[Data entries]
━━━━━━━━━━━━━━━━━━━━━━━━━━━━━━

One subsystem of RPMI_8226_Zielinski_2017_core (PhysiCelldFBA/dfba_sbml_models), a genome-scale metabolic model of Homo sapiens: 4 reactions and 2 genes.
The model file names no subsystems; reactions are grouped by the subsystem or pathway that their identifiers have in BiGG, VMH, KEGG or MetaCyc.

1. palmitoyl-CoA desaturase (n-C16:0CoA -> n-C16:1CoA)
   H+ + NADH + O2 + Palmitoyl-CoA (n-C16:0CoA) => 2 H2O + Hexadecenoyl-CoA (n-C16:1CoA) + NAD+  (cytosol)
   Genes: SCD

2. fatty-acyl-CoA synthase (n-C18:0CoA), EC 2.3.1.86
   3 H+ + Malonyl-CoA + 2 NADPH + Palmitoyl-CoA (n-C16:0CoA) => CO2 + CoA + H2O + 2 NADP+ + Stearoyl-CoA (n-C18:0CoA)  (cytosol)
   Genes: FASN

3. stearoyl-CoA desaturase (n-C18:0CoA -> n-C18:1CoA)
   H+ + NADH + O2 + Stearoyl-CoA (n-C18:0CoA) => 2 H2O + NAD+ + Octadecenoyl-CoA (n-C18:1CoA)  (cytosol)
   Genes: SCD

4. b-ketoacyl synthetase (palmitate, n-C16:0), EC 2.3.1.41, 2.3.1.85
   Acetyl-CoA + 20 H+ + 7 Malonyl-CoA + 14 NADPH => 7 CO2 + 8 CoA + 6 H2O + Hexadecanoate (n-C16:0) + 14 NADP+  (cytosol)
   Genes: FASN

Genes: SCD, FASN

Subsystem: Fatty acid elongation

━━━━━━━━━━━━━━━━━━━━━━━━━━━━━━

- [What the task requires]: With nothing added or dropped, write out every entry.

- [Solution]:
One subsystem of RPMI_8226_Zielinski_2017_core (PhysiCelldFBA/dfba_sbml_models), a genome-scale metabolic model of Homo sapiens: 4 reactions and 2 genes.
The model file names no subsystems; reactions are grouped by the subsystem or pathway that their identifiers have in BiGG, VMH, KEGG or MetaCyc.

1. palmitoyl-CoA desaturase (n-C16:0CoA -> n-C16:1CoA)
   H+ + NADH + O2 + Palmitoyl-CoA (n-C16:0CoA) => 2 H2O + Hexadecenoyl-CoA (n-C16:1CoA) + NAD+  (cytosol)
   Genes: SCD

2. fatty-acyl-CoA synthase (n-C18:0CoA), EC 2.3.1.86
   3 H+ + Malonyl-CoA + 2 NADPH + Palmitoyl-CoA (n-C16:0CoA) => CO2 + CoA + H2O + 2 NADP+ + Stearoyl-CoA (n-C18:0CoA)  (cytosol)
   Genes: FASN

3. stearoyl-CoA desaturase (n-C18:0CoA -> n-C18:1CoA)
   H+ + NADH + O2 + Stearoyl-CoA (n-C18:0CoA) => 2 H2O + NAD+ + Octadecenoyl-CoA (n-C18:1CoA)  (cytosol)
   Genes: SCD

4. b-ketoacyl synthetase (palmitate, n-C16:0), EC 2.3.1.41, 2.3.1.85
   Acetyl-CoA + 20 H+ + 7 Malonyl-CoA + 14 NADPH => 7 CO2 + 8 CoA + 6 H2O + Hexadecanoate (n-C16:0) + 14 NADP+  (cytosol)
   Genes: FASN

Genes: SCD, FASN

Subsystem: Fatty acid elongation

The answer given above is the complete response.